→ About this task:
Go over the listing below line by line, and return each one holding the string "associated".

→ Record set:
━━━━

# hydronephrosis

Organism: Mus musculus
Source: Mouse Genome Informatics, Mammalian Phenotype annotations of single-gene genotypes

dilation of the pelvis and calices of one or both kidneys

Genes whose perturbation gives this phenotype (133):
- 4933425B07Rik (RIKEN cDNA 4933425B07 gene): 4933425B07Rik<Tn(pb-Act-RFP)1.1Zhu>/4933425B07Rik<Tn(pb-Act-RFP)1.1Zhu> PMID:33681192
- Ace (angiotensin I converting enzyme): Ace<tm1Keb>/Ace<tm1Keb> PMID:8642790
- Adamts1 (ADAM metallopeptidase with thrombospondin type 1 motif 1): Adamts1<tm1Dgen>/Adamts1<tm1Dgen>
- Aga (aspartylglucosaminidase): Aga<tm1Vk>/Aga<tm1Vk> PMID:9777961
- Agt (angiotensinogen): Agt<tm1Afu>/Agt<tm1Afu> PMID:8941219; Agt<tm1Ii>/Agt<tm1Ii> PMID:8675666; Agt<tm1Afu>/Agt<tm1Afu> PMID:9507198
- Agtr2 (angiotensin II receptor, type 2): Agtr2<tm1Tin>/Y PMID:10024874; Agtr2<tm1Tin>/Agtr2<tm1Tin> PMID:10024874
- Aprt (adenine phosphoribosyl transferase): Aprt<tm1Dwm>/Aprt<tm1Dwm> PMID:8864750
- Aqp2 (aquaporin 2): Aqp2<F204V>/Aqp2<F204V> PMID:16121255; Aqp2<tm1.1Nlsn>/Aqp2<tm1.1Nlsn> PMID:16581908; Aqp2<cph>/Aqp2<cph> PMID:16641094; 1 more
- Atp6v0a4 (ATPase, H+ transporting, lysosomal V0 subunit A4): Atp6v0a4<tm1.1Fekf>/Atp6v0a4<tm1.1Fekf> PMID:22872862; Atp6v0a4<tm1.1Fekf>/Atp6v0a4<+> PMID:22872862
- Avpr2 (arginine vasopressin receptor 2): Avpr2<tm1Jwe>/Y PMID:11104789
- b2b1200.2Clo: b2b1200.2Clo/b2b1200.2Clo
- b2b1200Clo: b2b1200Clo/b2b1200Clo
- b2b1291.2Clo: b2b1291.2Clo/b2b1291.2Clo
- b2b1291Clo: b2b1291Clo/b2b1291Clo
- b2b1298Clo: b2b1298Clo/b2b1298Clo
- b2b134Clo: b2b134Clo/b2b134Clo
- b2b1430Clo: b2b1430Clo/b2b1430Clo
- b2b1511.1Clo: b2b1511.1Clo/b2b1511.1Clo
- b2b1511Clo: b2b1511Clo/b2b1511Clo
- b2b1941Clo: b2b1941Clo/b2b1941Clo
- b2b2187Clo: b2b2187Clo/b2b2187Clo
- b2b2289Clo: b2b2289Clo/b2b2289Clo
- b2b2350Clo: b2b2350Clo/b2b2350Clo
- b2b243.2Clo: b2b243.2Clo/b2b243.2Clo
- b2b243Clo: b2b243Clo/b2b243Clo
- b2b386.2Clo: b2b386.2Clo/b2b386.2Clo
- Bmp4 (bone morphogenetic protein 4): Bmp4<tm1Blh>/Bmp4<+> PMID:9268572; Bmp4<tm2Blh>/Bmp4<+> PMID:10749566
- Bmp5 (bone morphogenetic protein 5): Bmp5<se>/Bmp5<se> PMID:24539717; Bmp5<se>/Bmp5<se> PMID:5692092; Bmp5<se-Ca>/Bmp5<se-Ca> PMID:5692092
- Bmpr2 (bone morphogenetic protein receptor type 2): Bmpr2<b2b2556Clo>/Bmpr2<b2b2556Clo>
- Bsnd (barttin CLCNK type accessory beta subunit): Bsnd<tm1Suc>/Bsnd<tm1Suc> PMID:21593186
- Ccdc39 (coiled-coil domain containing 39): Ccdc39<b2b1304Clo>/Ccdc39<b2b1304Clo>
- Chrm3 (cholinergic receptor, muscarinic 3, cardiac): Chrm3<tm1Mmt>/Chrm3<tm1Mmt> PMID:10944224
- Chrna3 (cholinergic receptor, nicotinic, alpha polypeptide 3): Chrna3<tm1.1Hwrt>/Chrna3<tm1.1Hwrt> PMID:20128845
- Clcnkb (chloride channel, voltage-sensitive Kb): Clcnkb<tm1.1Doel>/Clcnkb<tm1.1Doel> PMID:27335120
- Cldn4 (claudin 4): Cldn4<tm1.1Yham>/Cldn4<tm1.1Yham> PMID:23284964
- Clec4n (C-type lectin domain family 4, member n): Clec4n<tm1Yiw>/Clec4n<tm1Yiw> PMID:20493731
- Clmp (CXADR-like membrane protein): Clmp<tm1Lex>/Clmp<tm1Lex>; Clmp<tm1Fgr>/Clmp<tm1Fgr> PMID:29361518; Clmp<tm1.1Fgr>/Clmp<tm1.1Fgr> PMID:29361518
- Cntrl (centriolin): Cntrl<b2b1468.1Clo>/Cntrl<b2b1468.1Clo>; b2b1468Clo/b2b1468Clo
- Crim1 (cysteine rich transmembrane BMP regulator 1): Crim1<Gt(KST264)Byg>/Crim1<Gt(KST264)Byg> PMID:22488641
- Cxcr4 (C-X-C motif chemokine receptor 4): Cxcr4<b2b220Clo>/Cxcr4<b2b220Clo>
- Cyp2c23 (cytochrome P450, family 2, subfamily c, polypeptide 23): b2b386Clo/b2b386Clo
- Dact1 (dishevelled-binding antagonist of beta-catenin 1): Dact1<tm1.1Bnrc>/Dact1<tm1.1Bnrc> PMID:19701191; Dact1<tm1Yegc>/Dact1<tm1Yegc> PMID:20145239
- Dcn (decorin): Dcn<tm1Ioz>/Dcn<tm1Ioz> PMID:11891213
- Dh (dominant hemimelia): Dh/Dh PMID:14444358; Dh/Dh<+> PMID:14444358
- Dis3l2 (DIS3 like 3'-5' exoribonuclease 2): Dis3l2<em1Jtm>/Dis3l2<em1Jtm> PMID:29950491; Dis3l2<em3Jtm>/Dis3l2<em3Jtm> PMID:29950491
- Dlg1 (discs large MAGUK scaffold protein 1): Dlg1<tm1Jhm>/Dlg1<tm1Jhm> PMID:17172448; Dlg1<tm1Taki>/Dlg1<tm1Taki> PMID:17435047
- Dnah11 (dynein, axonemal, heavy chain 11): Dnah11<b2b598Clo>/Dnah11<b2b598Clo>; Dnah11<b2b1289Clo>/Dnah11<b2b1289Clo>; Dnah11<b2b1727Clo>/Dnah11<b2b1727Clo>; 1 more
- Dnah5 (dynein, axonemal, heavy chain 5): Dnah5<b2b016Clo>/Dnah5<b2b016Clo>
- Dnm2 (dynamin 2): Dnm2<b2b2159Clo>/Dnm2<b2b2159Clo>
- Dock1 (dedicator of cytokinesis 1): Dock1<b2b3190Clo>/Dock1<b2b3190Clo>
- Dvl3 (dishevelled segment polarity protein 3): Dvl3<b2b2866Clo>/Dvl3<b2b2866Clo>
- Dym (dymeclin): Dym<Gt(GTR1.3)1Rul>/Dym<Gt(GTR1.3)1Rul> PMID:18852472
- Elp1 (elongator complex protein 1): Elp1<tm1.2Id>/Elp1<tm1.2Id> PMID:22922231; Elp1<tm1.1Id>/Elp1<tm1.2Id> PMID:22922231
- Ephb4 (Eph receptor B4): Ephb4<b2b2412Clo>/Ephb4<b2b2412Clo>
- Faim2 (Fas apoptotic inhibitory molecule 2): Faim2<tm1Dgen>/Faim2<tm1Dgen>; Faim2<tm1Dgen>/Faim2<+>
- Foxc1 (forkhead box C1): Foxc1<ch>/Foxc1<ch> PMID:5500588; Foxc1<ch>/Foxc1<+> PMID:5500588
- Foxd2 (forkhead box D2): Foxd2<tm1Blh>/Foxd2<tm1Blh> PMID:10648626
- Fryl (FRY like transcription coactivator): Fryl<Gt(Ayu21-T312)Imeg>/Fryl<Gt(Ayu21-T312)Imeg> PMID:29409347
- Fstl1 (follistatin-like 1): Fstl1<tm1.1Nju>/Fstl1<tm1.1Nju> PMID:22485132
- Gata2 (GATA binding protein 2): Gata2<tm2(Gata2)Jeng>/Gata2<tm2(Gata2)Jeng> PMID:18233958
- Gen1 (GEN1, Holliday junction 5' flap endonuclease): Gen1<Tn(pb-Act-RFP)1.1Zhu>/Gen1<Tn(pb-Act-RFP)1.1Zhu> PMID:29483821
- Gldc (glycine decarboxylase): Gldc<b2b2679Clo>/Gldc<b2b2679Clo>
- Gne (glucosamine (UDP-N-acetyl)-2-epimerase/N-acetylmannosamine kinase): Gne<tm1Dar>/Gne<tm1Dar> PMID:17549255
- Gpc3 (glypican 3): Gpc3<tm1Arge>/Y PMID:11846487
- Hivep3 (human immunodeficiency virus type I enhancer binding protein 3): Hivep3<tm1Lcw>/Hivep3<tm1Lcw> PMID:12378523
- Hoxa13 (homeobox A13): Hoxa13<Hd>/Hoxa13<Hd> PMID:5519671
- Hspa4l (heat shock protein 4 like): Hspa4l<tm1Imad>/Hspa4l<tm1Imad> PMID:16923965
- Htr3a (5-hydroxytryptamine (serotonin) receptor 3A): Htr3a<tm1Ckn>/Htr3a<tm1Ckn> PMID:15201326
- hydro: hydro/? PMID:24227694
- Id2 (inhibitor of DNA binding 2): Id2<tm1Yyk>/Id2<tm1Yyk> PMID:15569159
- Impa2 (inositol monophosphatase 2): Impa2<tm1.2Tohn>/Impa2<tm1.2Tohn> PMID:23205734
- Ins2 (insulin II): Ins2<Akita>/Ins2<+> PMID:9133560
- kavh: kavh/kavh PMID:25834070
- Kcnj1 (potassium inwardly-rectifying channel, subfamily J, member 1): Kcnj1<tm1Ges>/Kcnj1<tm1Ges> PMID:12122007
- Kctd13 (potassium channel tetramerisation domain containing 13): Kctd13<em1Djla>/Kctd13<em1Djla> PMID:36196997; Kctd13<em1Djla>/Kctd13<+> PMID:36196997
- Lamc1 (laminin, gamma 1): Lamc1<tm1Umr>/Lamc1<tm1Umr> PMID:12015298
- Lgmn (legumain): Lgmn<tm1Cptr>/Lgmn<tm1Cptr> PMID:21292981
- Lifr (LIF receptor alpha): Lifr<tm1Imx>/Lifr<tm1Imx> PMID:28334964
- Lrp2 (low density lipoprotein receptor-related protein 2): Lrp2<b2b2671Clo>/Lrp2<b2b2671Clo>
- Lrrc8a (leucine rich repeat containing 8A VRAC subunit A): Lrrc8a<tm1.1Geha>/Lrrc8a<tm1.1Geha> PMID:24752297
- Lx (luxate): Lx/Lx PMID:24539709
- Lzts2 (leucine zipper, putative tumor suppressor 2): Lzts2<tm1.1Zsu>/Lzts2<tm1.1Zsu> PMID:21949185
- m10Anu: m10Anu/m10Anu PMID:23469164
- m2Anu: m2Anu/m2Anu PMID:23469164
- m3Anu: m3Anu/m3Anu PMID:23469164
- Mapk7 (mitogen-activated protein kinase 7): Mapk7<b2b2346Clo>/Mapk7<b2b2346Clo>
- Met (met proto-oncogene, receptor tyrosine kinase): Met<tm1Gvw>/Met<+> PMID:15557554; Met<tm2Gvw>/Met<+> PMID:15557554; Met<tm4Gvw>/Met<+> PMID:15557554
- Mocos (molybdenum cofactor sulfurase): Mocos<em2(IMPC)Ics>/Mocos<em2(IMPC)Ics> PMID:35372998
- mpc87H: mpc87H/mpc87H PMID:27534441
- Myh11 (myosin, heavy polypeptide 11, smooth muscle): Myh11<tm2Peri>/Myh11<tm2Peri> PMID:19011095
- Ndst1 (N-deacetylase/N-sulfotransferase (heparan glucosaminyl) 1): Ndst1<b2b2230Clo>/Ndst1<b2b2230Clo>
- Nedd4l (neural precursor cell expressed, developmentally down-regulated gene 4-like): Nedd4l<andi>/Nedd4l<andi>
- Neu1 (neuraminidase 1): Neu1<tm1Adz>/Neu1<tm1Adz> PMID:12023988
- Nfia (nuclear factor I/A): Nfia<tm1Rmg>/Nfia<tm1Rmg> PMID:17530927; Nfia<tm1Rmg>/Nfia<+> PMID:17530927
- Pax2 (paired box 2): Pax2<M1Bpb>/Pax2<+> PMID:20221250
- Pdgfra (platelet derived growth factor receptor, alpha polypeptide): Pdgfra<tm13.1Sor>/Pdgfra<+> PMID:19217431
- Pex1 (peroxisomal biogenesis factor 1): Pex1<tm1.1Hrw>/Pex1<tm1.1Hrw> PMID:31207289
- Pigv (phosphatidylinositol glycan anchor biosynthesis, class V): Pigv<b2b2859Clo>/Pigv<b2b2859Clo>
- Pja2 (praja ring finger ubiquitin ligase 2): Pja2<tm1.2Afel>/Pja2<tm1.2Afel> PMID:38379085
- Porcn (porcupine O-acyltransferase): Porcn<Gt(CSD256)Byg>/Y PMID:22412863; Porcn<tm1Vdv>/Porcn<+> PMID:22412863; Porcn<tm1Vdv>/Y PMID:22412863
- Psap (prosaposin): Psap<tm1Juma>/Psap<tm1Juma> PMID:15345707
- Ren1 (renin 1 structural): Ren1<tm1Tkh>/Ren1<tm1Tkh> PMID:15563565; Ren1<tm1Afu>/Ren1<tm1Afu> PMID:10617578
- Ret (ret proto-oncogene): Ret<tm2(RET)Jmi>/Ret<tm2(RET)Jmi> PMID:16452504; Ret<tm4(RET)Jmi>/Ret<tm4(RET)Jmi> PMID:16452504; Ret<tm11(RET)Jmi>/Ret<tm11(RET)Jmi> PMID:16452504
- Robo1 (roundabout guidance receptor 1): Robo1<b2b872Clo>/Robo1<b2b872Clo>
- Scarb2 (scavenger receptor class B, member 2): Scarb2<tm1Psa>/Scarb2<tm1Psa> PMID:12620969
- Sestd1 (SEC14 and spectrin domains 1): Sestd1<tm1.1Bnrc>/Sestd1<tm1.1Bnrc> PMID:23696638
- Sgsh (N-sulfoglucosamine sulfohydrolase (sulfamidase)): Sgsh<mps3a>/Sgsh<mps3a> PMID:10561464
- Slc12a1 (solute carrier family 12, member 1): Slc12a1<tm1Tkh>/Slc12a1<tm1Tkh> PMID:10779555; Slc12a1<urehr3>/Slc12a1<urehr3> PMID:17264314; Slc12a1<urehr3>/Slc12a1<urehr3> PMID:20219826
- Slc2a9 (solute carrier family 2 (facilitated glucose transporter), member 9): Slc2a9<tm1.2Thor>/Slc2a9<tm1.2Thor> PMID:19706426
- Slc3a1 (solute carrier family 3, member 1): Slc3a1<pbl>/Slc3a1<pbl> PMID:12923163; Slc3a1<m1Crl>/Slc3a1<m1Crl> PMID:25048459
- Slc41a3 (solute carrier family 41, member 3): Slc41a3<tm1a(KOMP)Wtsi>/Slc41a3<tm1a(KOMP)Wtsi> PMID:27349617
- Slc7a9 (solute carrier family 7 (cationic amino acid transporter, y+ system), member 9): Slc7a9<tm1Nune>/Slc7a9<tm1Nune> PMID:12915471
- Slit2 (slit guidance ligand 2): Slit2<b2b1200.1Clo>/Slit2<b2b1200.1Clo>
- Sls: Sls/Sls<+>
- Sptb (spectrin beta, erythrocytic): Sptb<ja>/Sptb<ja> PMID:9373273
- Tgfb2 (transforming growth factor, beta 2): Tgfb2<tm1Doe>/Tgfb2<tm1Doe> PMID:9217007
- Timp3 (tissue inhibitor of metalloproteinase 3): Timp3<tm1Osya>/Timp3<tm1Osya> PMID:16778336
- Tmem132a (transmembrane protein 132A): Tmem132a<tm1a(KOMP)Wtsi>/Tmem132a<tm1a(KOMP)Wtsi> PMID:39385148
- Tshz3 (teashirt zinc finger family member 3): Tshz3<tm1Lafa>/Tshz3<tm1Lafa> PMID:18776146
- Umod (uromodulin): Umod<tm1Xrw>/Umod<tm1Xrw> PMID:20591941; Umod<tm1Xrw>/Umod<+> PMID:20591941; Umod<Urehd1>/Umod<+> PMID:23748428
- Uox (urate oxidase): Uox<tm1Bay>/Uox<tm1Bay> PMID:11316859; Uox<in>/Uox<in> PMID:11474184
- Upk2 (uroplakin 2): Upk2<tm1Tsun>/Upk2<tm1Tsun> PMID:15611339
- Upk3a (uroplakin 3A): Upk3a<tm1Tsun>/Upk3a<tm1Tsun> PMID:11085999
- ur (urogenital): ur/ur
- Vamp5 (vesicle-associated membrane protein 5): Vamp5<tm1(KOMP)Vlcg>/Vamp5<tm1(KOMP)Vlcg> PMID:29330887
- Vamp8 (vesicle-associated membrane protein 8): Vamp8<tm1.1Hong>/Vamp8<tm1.1Hong> PMID:19841070
- Wls (wntless WNT ligand secretion mediator): Wls<em1Jgg>/Wls<em1Jgg> PMID:34587386; Wls<em2Jgg>/Wls<em2Jgg> PMID:34587386
- Wwtr1 (WW domain containing transcription regulator 1): Wwtr1<tm1Benj>/Wwtr1<tm1Benj> PMID:17636028; Wwtr1<tm1Hku>/Wwtr1<tm1Hku> PMID:18172001
- Xpl (X-linked polydactyly): Xpl/Y PMID:7391545
- Xylt2 (xylosyltransferase II): Xylt2<tm1Meh>/Xylt2<tm1Meh> PMID:17517600
- Zbtb14 (zinc finger and BTB domain containing 14): Zbtb14<b2b1982Clo>/Zbtb14<b2b1982Clo>
- Zfp366 (zinc finger protein 366): Zfp366<b2b2834Clo>/Zfp366<b2b2834Clo>
- Zng1 (Zn regulated GTPase metalloprotein activator 1): Zng1<em1Skan>/Zng1<em1Skan> PMID:31862704; Zng1<em2Skan>/Zng1<em2Skan> PMID:31862704

Identifier: MP:0000519
Synonyms: hydropic kidney; renal pelvic dilation
Parent terms: is a abnormal kidney pelvis morphology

━━━━

→ Task solution:
- Vamp5 (vesicle-associated membrane protein 5): Vamp5<tm1(KOMP)Vlcg>/Vamp5<tm1(KOMP)Vlcg> PMID:29330887
- Vamp8 (vesicle-associated membrane protein 8): Vamp8<tm1.1Hong>/Vamp8<tm1.1Hong> PMID:19841070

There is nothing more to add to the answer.